**Work order**
Lines after the one containing "6. Valine transaminase, EC 2.6.1.6" are to be omitted; print exactly each line from the start of the records up to and including it.

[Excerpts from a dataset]

━━━━━━

One subsystem of EMBL GEMs Spiribacter salinus M19 40, a genome-scale metabolic model of Spiribacter salinus M19 40: 15 reactions and 12 genes.
The model file names no subsystems; reactions are grouped by the subsystem or pathway that their identifiers have in BiGG, VMH, KEGG or MetaCyc.

1. Acetolactate synthase, EC 2.2.1.6
   H+ + 2 Pyruvate → (S)-2-Acetolactate + CO2  (cytosol)
   Genes: WP_016352919.1 and WP_016353667.1

2. Ketol-acid reductoisomerase (2,3-dihydroxy-3-methylbutanoate), EC 1.1.1.86
   (R)-2,3-Dihydroxy-3-methylbutanoate + NADP+ ⇌ (S)-2-Acetolactate + H+ + NADPH  (cytosol)
   Genes: WP_016352920.1

3. Dihydroxy-acid dehydratase (2,3-dihydroxy-3-methylbutanoate), EC 4.2.1.9
   (R)-2,3-Dihydroxy-3-methylbutanoate → 3-Methyl-2-oxobutanoate + H2O  (cytosol)
   Genes: WP_016352720.1 or WP_016353244.1

4. 2-isopropylmalate synthase, EC 2.3.3.13
   3-Methyl-2-oxobutanoate + Acetyl-CoA + H2O → 3-Carboxy-3-hydroxy-4-methylpentanoate + CoA + H+  (cytosol)
   Genes: WP_016352922.1 or WP_016353590.1

5. 2-isopropylmalate hydratase, EC 4.2.1.33
   2-Isopropylmaleate + H2O ⇌ 3-Carboxy-3-hydroxy-4-methylpentanoate  (cytosol)
   Genes: WP_016353698.1 or (WP_016353697.1 and WP_016353698.1)

6. Valine transaminase, EC 2.6.1.6
   2-Oxoglutarate + L-Valine ⇌ 3-Methyl-2-oxobutanoate + L-Glutamate  (cytosol)
   Genes: WP_016352537.1

7. Isoleucine transaminase, EC 2.6.1.42
   2-Oxoglutarate + L-Isoleucine ⇌ (S)-3-Methyl-2-oxopentanoate + L-Glutamate  (cytosol)
   Genes: WP_016352537.1

8. Leucine transaminase (irreversible), EC 2.6.1.67
   4-Methyl-2-oxopentanoate + L-Glutamate → 2-Oxoglutarate + L-Leucine  (cytosol)
   Genes: WP_016352537.1

9. 3-isopropylmalate dehydrogenase, EC 1.1.1.85
   3-Carboxy-2-hydroxy-4-methylpentanoate + NAD+ → 3-Carboxy-4-methyl-2-oxopentanoate + H+ + NADH  (cytosol)
   Genes: WP_016353696.1

10. 2-Oxo-4-methyl-3-carboxypentanoate decarboxylation, EC 1.1.1.85
   3-Carboxy-4-methyl-2-oxopentanoate + H+ → 4-Methyl-2-oxopentanoate + CO2  (cytosol)
   Genes: spontaneous

11. 3-isopropylmalate dehydratase, EC 4.2.1.33
   3-Carboxy-2-hydroxy-4-methylpentanoate ⇌ 2-Isopropylmaleate + H2O  (cytosol)
   Genes: WP_016353698.1 or (WP_016353697.1 and WP_016353698.1)

12. L-threonine deaminase, EC 4.3.1.19
   L-Threonine → 2-Oxobutanoate + Ammonium  (cytosol)
   Genes: WP_016354018.1

13. 2-aceto-2-hydroxybutanoate synthase, EC 2.2.1.6
   2-Oxobutanoate + H+ + Pyruvate → (S)-2-Aceto-2-hydroxybutanoate + CO2  (cytosol)
   Genes: WP_016352919.1 and WP_016353667.1

14. Ketol-acid reductoisomerase (2-Acetolactate), EC 1.1.1.86
   (S)-2-Aceto-2-hydroxybutanoate + H+ + NADPH ⇌ (R)-2,3-Dihydroxy-3-methylpentanoate + NADP+  (cytosol)
   Genes: WP_016352920.1

15. Dihydroxy-acid dehydratase (2,3-dihydroxy-3-methylpentanoate), EC 4.2.1.9
   (R)-2,3-Dihydroxy-3-methylpentanoate → (S)-3-Methyl-2-oxopentanoate + H2O  (cytosol)
   Genes: WP_016352720.1 or WP_016353244.1

Genes: WP_016352919.1, WP_016353667.1, WP_016352720.1, WP_016353244.1, WP_016352537.1, WP_016353696.1, WP_016353698.1, WP_016353697.1, WP_016352922.1, WP_016353590.1, WP_016352920.1, WP_016354018.1

Subsystem: Valine, leucine, and isoleucine metabolism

━━━━━━

**Completed exercise**
One subsystem of EMBL GEMs Spiribacter salinus M19 40, a genome-scale metabolic model of Spiribacter salinus M19 40: 15 reactions and 12 genes.
The model file names no subsystems; reactions are grouped by the subsystem or pathway that their identifiers have in BiGG, VMH, KEGG or MetaCyc.

1. Acetolactate synthase, EC 2.2.1.6
   H+ + 2 Pyruvate → (S)-2-Acetolactate + CO2  (cytosol)
   Genes: WP_016352919.1 and WP_016353667.1

2. Ketol-acid reductoisomerase (2,3-dihydroxy-3-methylbutanoate), EC 1.1.1.86
   (R)-2,3-Dihydroxy-3-methylbutanoate + NADP+ ⇌ (S)-2-Acetolactate + H+ + NADPH  (cytosol)
   Genes: WP_016352920.1

3. Dihydroxy-acid dehydratase (2,3-dihydroxy-3-methylbutanoate), EC 4.2.1.9
   (R)-2,3-Dihydroxy-3-methylbutanoate → 3-Methyl-2-oxobutanoate + H2O  (cytosol)
   Genes: WP_016352720.1 or WP_016353244.1

4. 2-isopropylmalate synthase, EC 2.3.3.13
   3-Methyl-2-oxobutanoate + Acetyl-CoA + H2O → 3-Carboxy-3-hydroxy-4-methylpentanoate + CoA + H+  (cytosol)
   Genes: WP_016352922.1 or WP_016353590.1

5. 2-isopropylmalate hydratase, EC 4.2.1.33
   2-Isopropylmaleate + H2O ⇌ 3-Carboxy-3-hydroxy-4-methylpentanoate  (cytosol)
   Genes: WP_016353698.1 or (WP_016353697.1 and WP_016353698.1)

6. Valine transaminase, EC 2.6.1.6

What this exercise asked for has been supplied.